• **What is required**:
Copy exactly the lines of the data below that run from the line holding "22. Fatty-acid-CoA thioesterase" through the line holding "Rhea 16645, 16646;", both ends included.

• **Exercise data**:

..............................

One subsystem of SRR9275361.asm1 (Gibbons-Lab/2021_microbiome_course_data), a genome-scale metabolic model of an organism or community that the file does not name: 48 reactions and 23 genes.
The model file names no subsystems; reactions are grouped by the subsystem or pathway that their identifiers have in BiGG, VMH, KEGG or MetaCyc.

1. D-alanine-D-alanine ligase (reversible), EC 6.3.2.4
   2 D-Alanine + ATP ⇌ ADP + D-Alanyl-D-alanine + H+ + Phosphate  (cytosol)
   Genes: k141_59_72
   Rhea 11224, 11225; KEGG R01150; MetaNetX MNXR95678

2. UDP-N-acetylmuramoyl-L-alanyl-D-glutamyl-meso-2,6-diaminopimeloyl-D-alanyl-D-alanine synthetase, EC 6.3.2.10
   D-Alanyl-D-alanine + ATP + UDP-N-acetylmuramoyl-L-alanyl-D-gamma-glutamyl-meso-2,6-diaminopimelate → ADP + H+ + Phosphate + UDP-N-acetylmuramoyl-L-alanyl-D-glutamyl-meso-2,6-diaminopimeloyl-D-alanyl-D-alanine  (cytosol)
   Genes: k141_48_12
   MetaNetX MNXR105094

3. Phospho-N-acetylmuramoyl-pentapeptide-transferase (meso-2,6-diaminopimelate), EC 2.7.8.13
   Undecaprenyl phosphate + UDP-N-acetylmuramoyl-L-alanyl-D-glutamyl-meso-2,6-diaminopimeloyl-D-alanyl-D-alanine → Undecaprenyl-diphospho-N-acetylmuramoyl-L-alanyl-D-glutamyl-meso-2,6-diaminopimeloyl-D-alanyl-D-alanine + UMP  (cytosol)
   Genes: k141_48_11
   MetaNetX MNXR102373

4. UDP-N-acetylglucosamine-N-acetylmuramyl-(pentapeptide)pyrophosphoryl-undecaprenol N-acetylglucosamine transferase, EC 2.4.1.227
   UDP-N-acetyl-D-glucosamine + Undecaprenyl-diphospho-N-acetylmuramoyl-L-alanyl-D-glutamyl-meso-2,6-diaminopimeloyl-D-alanyl-D-alanine → H+ + Undecaprenyl-diphospho-N-acetylmuramoyl-(N-acetylglucosamine)-L-ala-D-glu-meso-2,6-diaminopimeloyl-D-ala-D-ala + UDP  (cytosol)
   Genes: k141_48_8
   Rhea 31227, 31228; KEGG R05032, R06174; MetaNetX MNXR139325

5. Fatty-acid-CoA ligase (decanoate transport via vectoral Co-A coupling)
   ATP [cytosol] + CoA [cytosol] + Decanoate (n-C10:0) [periplasm] + H+ [periplasm] → AMP [cytosol] + Decanoyl-CoA (n-C10:0CoA) [cytosol] + H+ [cytosol] + Diphosphate [cytosol]
   Genes: k141_21_7 or k141_60_61
   MetaNetX MNXR99142

6. Fatty-acid-CoA thioesterase (decanoate), EC 3.1.2.2
   Decanoyl-CoA (n-C10:0CoA) + H2O → CoA + Decanoate (n-C10:0) + H+  (cytosol)
   Genes: k141_87_40
   MetaNetX MNXR99127

7. Fatty-acid-CoA ligase (dodecanoate transport via vectoral Co-A coupling)
   ATP [cytosol] + CoA [cytosol] + Dodecanoate (n-C12:0) [periplasm] + H+ [periplasm] → AMP [cytosol] + Dodecanoyl-CoA (n-C12:0CoA) [cytosol] + H+ [cytosol] + Diphosphate [cytosol]
   Genes: k141_21_7 or k141_60_61
   MetaNetX MNXR99144

8. Fatty-acid-CoA thioesterase (dodecanoate), EC 3.1.2.2
   Dodecanoyl-CoA (n-C12:0CoA) + H2O → CoA + Dodecanoate (n-C12:0) + H+  (cytosol)
   Genes: k141_87_40
   MetaNetX MNXR99128

9. Acyl-[acyl-carrier-protein] synthetase  (n-C12:0), EC 6.2.1.
   Acyl carrier protein + ATP + Dodecanoate (n-C12:0) → AMP + Dodecanoyl-ACP (n-C12:0ACP) + Diphosphate  (cytosol)
   Genes: k141_75_82
   MetaNetX MNXR95146

10. Fatty-acyl-ACP hydrolase, EC 3.1.2.21
   Dodecanoyl-ACP (n-C12:0ACP) + H2O → Acyl carrier protein + Dodecanoate (n-C12:0) + H+  (cytosol)
   Genes: k141_15_1
   MetaNetX MNXR99087

11. Acyl-[acyl-carrier-protein] synthetase  (n-C14:1), EC 6.2.1.20
   Acyl carrier protein + ATP + Tetradecenoate (n-C14:1) → AMP + Diphosphate + Cis-tetradec-7-enoyl-[acyl-carrier protein] (n-C14:1)  (cytosol)
   Genes: k141_75_82
   MetaNetX MNXR95141

12. Fatty-acyl-ACP hydrolase, EC 3.1.2.14
   H2O + Cis-tetradec-7-enoyl-[acyl-carrier protein] (n-C14:1) → Acyl carrier protein + H+ + Tetradecenoate (n-C14:1)  (cytosol)
   Genes: k141_15_1
   MetaNetX MNXR99093

13. Acyl-[acyl-carrier-protein] synthetase  (n-C16:1)
   Acyl carrier protein + ATP + Hexadecenoate (n-C16:1) → AMP + Cis-hexadec-9-enoyl-[acyl-carrier protein] (n-C16:1) + Diphosphate  (cytosol)
   Genes: k141_75_82
   MetaNetX MNXR95143

14. Fatty-acyl-ACP hydrolase, EC 3.1.2.14
   H2O + Cis-hexadec-9-enoyl-[acyl-carrier protein] (n-C16:1) → Acyl carrier protein + H+ + Hexadecenoate (n-C16:1)  (cytosol)
   Genes: k141_15_1
   MetaNetX MNXR99103

15. Acyl-[acyl-carrier-protein] synthetase  (n-C8:0), EC 6.2.1.
   Acyl carrier protein + ATP + Octanoate (n-C8:0) → AMP + Octanoyl-ACP (n-C8:0ACP) + Diphosphate  (cytosol)
   Genes: k141_75_82
   MetaNetX MNXR95148

16. Fatty-acyl-ACP hydrolase, EC 3.1.2.21
   H2O + Octanoyl-ACP (n-C8:0ACP) → Acyl carrier protein + H+ + Octanoate (n-C8:0)  (cytosol)
   MetaNetX MNXR99125

17. Fatty-acid-CoA ligase (tetradecanoate transport via vectoral Co-A coupling)
   ATP [cytosol] + CoA [cytosol] + H+ [periplasm] + Tetradecanoate (n-C14:0) [periplasm] → AMP [cytosol] + H+ [cytosol] + Diphosphate [cytosol] + Tetradecanoyl-CoA (n-C14:0CoA) [cytosol]
   Genes: k141_21_7 or k141_60_61
   MetaNetX MNXR99147

18. Fatty-acid-CoA thioesterase (tetradecanoate), EC 3.1.2.2
   H2O + Tetradecanoyl-CoA (n-C14:0CoA) → CoA + H+ + Tetradecanoate (n-C14:0)  (cytosol)
   Genes: k141_87_40
   MetaNetX MNXR99129

19. Fatty-acid-CoA ligase (tetradecenoate transport via vectoral Co-A coupling)
   ATP [cytosol] + CoA [cytosol] + H+ [periplasm] + Tetradecenoate (n-C14:1) [periplasm] → AMP [cytosol] + H+ [cytosol] + Diphosphate [cytosol] + Tetradecenoyl-CoA (n-C14:1CoA) [cytosol]
   Genes: k141_21_7 or k141_60_61
   MetaNetX MNXR99149

20. Fatty-acid-CoA thioesterase (tetradecenoate)
   H2O + Tetradecenoyl-CoA (n-C14:1CoA) → CoA + H+ + Tetradecenoate (n-C14:1)  (cytosol)
   Genes: k141_87_40
   MetaNetX MNXR99130

21. Fatty-acid-CoA ligase (hexadecanoate transport via vectoral Co-A coupling)
   ATP [cytosol] + CoA [cytosol] + H+ [periplasm] + Hexadecanoate (n-C16:0) [periplasm] → AMP [cytosol] + H+ [cytosol] + Palmitoyl-CoA (n-C16:0CoA) [cytosol] + Diphosphate [cytosol]
   Genes: k141_21_7 or k141_60_61
   Rhea 51716, 51717; MetaNetX MNXR99155

22. Fatty-acid-CoA thioesterase (hexadecanoate), EC 3.1.2.2, 3.1.2.22
   H2O + Palmitoyl-CoA (n-C16:0CoA) → CoA + H+ + Hexadecanoate (n-C16:0)  (cytosol)
   Genes: k141_87_40
   Rhea 16645, 16646; KEGG R01274; MetaNetX MNXR99131

23. Fatty-acid-CoA ligase (hexadecenoate transport via vectoral Co-A coupling)
   ATP [cytosol] + CoA [cytosol] + H+ [periplasm] + Hexadecenoate (n-C16:1) [periplasm] → AMP [cytosol] + H+ [cytosol] + Hexadecenoyl-CoA (n-C16:1CoA) [cytosol] + Diphosphate [cytosol]
   Genes: k141_21_7 or k141_60_61
   MetaNetX MNXR99158

24. Fatty-acid-CoA thioesterase (hexadecenoate)
   H2O + Hexadecenoyl-CoA (n-C16:1CoA) → CoA + H+ + Hexadecenoate (n-C16:1)  (cytosol)
   Genes: k141_87_40
   MetaNetX MNXR99132

25. Fatty-acid-CoA ligase (octadecanoate transport via vectoral Co-A coupling)
   ATP [cytosol] + CoA [cytosol] + H+ [periplasm] + Octadecanoate (n-C18:0) [periplasm] → AMP [cytosol] + H+ [cytosol] + Diphosphate [cytosol] + Stearoyl-CoA (n-C18:0CoA) [cytosol]
   Genes: k141_21_7 or k141_60_61
   Rhea 51720, 51721; MetaNetX MNXR99167

26. Fatty-acid-CoA thioesterase (octadecanoate), EC 3.1.2.2
   H2O + Stearoyl-CoA (n-C18:0CoA) → CoA + H+ + Octadecanoate (n-C18:0)  (cytosol)
   Genes: k141_87_40
   Rhea 30139, 30140; KEGG R08174; MetaNetX MNXR99133

27. Fatty-acid-CoA ligase (octadecenoate transport via vectoral Co-A coupling)
   ATP [cytosol] + CoA [cytosol] + H+ [periplasm] + Octadecenoate (n-C18:1) [periplasm] → AMP [cytosol] + H+ [cytosol] + Octadecenoyl-CoA (n-C18:1CoA) [cytosol] + Diphosphate [cytosol]
   Genes: k141_21_7 or k141_60_61
   MetaNetX MNXR99173

28. Fatty-acid-CoA thioesterase (octadecenoate)
   H2O + Octadecenoyl-CoA (n-C18:1CoA) → CoA + H+ + Octadecenoate (n-C18:1)  (cytosol)
   Genes: k141_87_40
   MetaNetX MNXR99134

29. Fatty-acid-CoA ligase (hexanoate transport via vectoral Co-A coupling)
   ATP [cytosol] + CoA [cytosol] + H+ [periplasm] + Hexanoate (n-C6:0) [periplasm] → AMP [cytosol] + H+ [cytosol] + Hexanoyl-CoA (n-C6:0CoA) [cytosol] + Diphosphate [cytosol]
   Genes: k141_21_7 or k141_60_61
   MetaNetX MNXR99204

30. Fatty-acid-CoA thioesterase (hexanoate)
   H2O + Hexanoyl-CoA (n-C6:0CoA) → CoA + H+ + Hexanoate (n-C6:0)  (cytosol)
   Genes: k141_87_40
   MetaNetX MNXR99139

31. Fatty-acid-CoA ligase (octanoate transport via vectoral Co-A coupling)
   ATP [cytosol] + CoA [cytosol] + H+ [periplasm] + Octanoate (n-C8:0) [periplasm] → AMP [cytosol] + H+ [cytosol] + Octanoyl-CoA (n-C8:0CoA) [cytosol] + Diphosphate [cytosol]
   Genes: k141_21_7 or k141_60_61
   Rhea 51824, 51825; MetaNetX MNXR99206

..............................

• **Output below**:
22. Fatty-acid-CoA thioesterase (hexadecanoate), EC 3.1.2.2, 3.1.2.22
   H2O + Palmitoyl-CoA (n-C16:0CoA) → CoA + H+ + Hexadecanoate (n-C16:0)  (cytosol)
   Genes: k141_87_40
   Rhea 16645, 16646; KEGG R01274; MetaNetX MNXR99131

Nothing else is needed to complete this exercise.